Another investment is my spiritual life. If I’m broke and see a book about spiritual discipline and Jesus I’ll quickly take out my credit card and purchase it. Trust me, this has happened to me several times. It opens my eyes to what my priorities are. I have so many books and study bibles about the spiritual life from a Christian perspective. Investing in my spiritual life is important to me and seeing the development of a richer life in knowing Jesus makes me happy.
My mentor is a life coach and he talks about how people don’t like to invest in themselves when they hear how much it will cost. He likes to invest in seminars about living the best life, well being, possibility, and self help. That’s his bread and butter. He believes it will take him to the highest being he can be. The other day he encouraged me to invest in something called the Landmark Forum. It’s a three day seminar that opens your eyes to your possibility. It cost $600. Right now, that’s not the type of investment I can afford. I declined my mentor’s invitation to invest in it and he reminded me that it cost to make investments that will pay off in the long run.

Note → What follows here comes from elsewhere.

EMBL GEMs Tessaracoccus oleiagri CGMCC 1 9159: Exchange and demand reactions
Organism: Tessaracoccus oleiagri CGMCC 1 9159
147 reactions.

Boundary reactions, extracellular space, both ways: (S)-Propane-1,2-diol; D-Glucose; H2O; 2',3'-Cyclic AMP; 2',3'-Cyclic CMP; 2',3'-Cyclic GMP; 2',3'-Cyclic UMP; H+; 3'-AMP; 3'-cmp; 3'-GMP; 3'-UMP; L-Alanine; Chloride; Dextrin; Starch; L-Arabinose; Acetoacetate; Acetaldehyde; N-Acetyl-D-glucosamine; Acetate; Choline; N-Acetyl-D-mannosamine; Phosphate; Adenosine; Ammonium; Adenine; D-Alanyl-D-alanine; D-Alanine; L-Glutamine; Glycine; L-Arginine; Allantoin; Cys-Gly; Maltose; D Arabinose; Fe3+; Arbutin; L-Lysine; Ornithine; L-Aspartate; Arsenite; Arsenate; Potassium; L-Proline; Beta-Alanine; Cellobiose; Methanol; Alpha Methyl D glucoside; Beta Methylglucoside; Butyrate (n-C4:0); Calcium; Catechol; Choline sulfate; N,N'-diacetylchitobiose; Citrate; Magnesium; Mn2+; Co2+; Zinc; Succinate; Formate; CO2; Cytosine; Cu2+; O2; L-Glutamate; Cytidine; Diacetyl; Decanoate (n-C10:0); Dodecanoate (n-C12:0); 2-Dehydro-3-deoxy-D-gluconate; D-Lactate; Deoxyribose; D-Serine; Outer Membrane Cytochrome c type oxidized (low potential); Outer Membrane Cytochrome c type reduced 1(low potential); D-Galacturonate; Hexadecenoate (n-C16:1); Ethanolamine; Fe2+; Enterochelin; Fe-enterobactin; L-Fucose; D-Galactose; L-Galactonate; D-Galactonate; Reduced glutathione; D Gluconate; D-Glucuronate; Beta-1,3/1,4-glucan (Barley, n=6, Glc beta1->3,4 Glc); Beta-1,3/1,4-glucan (Barley, n=4, Glc beta1->3,4 Glc); Glycerol 3-phosphate; Glycine betaine; Glycolate; Guanosine; Guanine; Hydrogen sulfide; Protoheme; L-Histidine; 4-Hydroxyphenylacetate; Hydroquinone; Hypoxanthine; Hexanoate (n-C6:0); Indole 3 acetaldehyde; Lactose; L-Lactate; Laminaribiose; Maltoheptaose; D-Mannose 1-phosphate; Mannotetraose; Melibiose; L-Methionine; Molybdate; Undecaprenyl-diphospho-N-acetylmuramoyl-(N-acetylglucosamine)-L-ala-D-glu-meso-2,6-diaminopimeloyl-D-ala-D-ala; Nitrous oxide; Nicotinamide; Nitrite; UMP; Nitrate; Nitric oxide; Uridine; Undecaprenyl diphosphate galactose-rhamnose-mannose-abequose-acetyl; Octanoate (n-C8:0); Phthiocerol dimycocerosate A (Mtb); (R)-Pantothenate; L-Prolinylglycine; Putrescine; Sulfate; Raffinose; Ribitol; Spermidine; D-Ribose; L-Rhamnose; Salmochelin-S4-Fe-III; Salmochelin-S4; D-Sorbitol; D-tartrate; Thiamin; Thiosulfate; Tetradecenoate (n-C14:1); Uracil; Vanillate; Xylotriose; Xylobiose.
Boundary reactions, cytosol, leaves the system: Bis-molybdopterin guanine dinucleotide; Siroheme.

I hear him but I’m not at a place where I’m willing to make another costly investments. Maybe because I don’t believe the forum is necessary in my life or maybe I’m waiting to see if my other investments will pay off but for now I’m being very selective in the type of investments I make. Whatever investment I make in the future has to truly resonate with my being.
Political Correctness
Political Correctness is bullshit.
Man, I really used to value political correctness too. Seriously.
Then Donald Trump won the presidency and I realized political correctness does not matter to people.
So if Donald Trump is our president, fuck political correctness. I’m going to say what I want.
Whenever I second guess I’ll say to myself “Donald Trump is president. Say it.”
Then I’ll type, comment, express, be vocal, because I’m tired of not calling America out on its shit.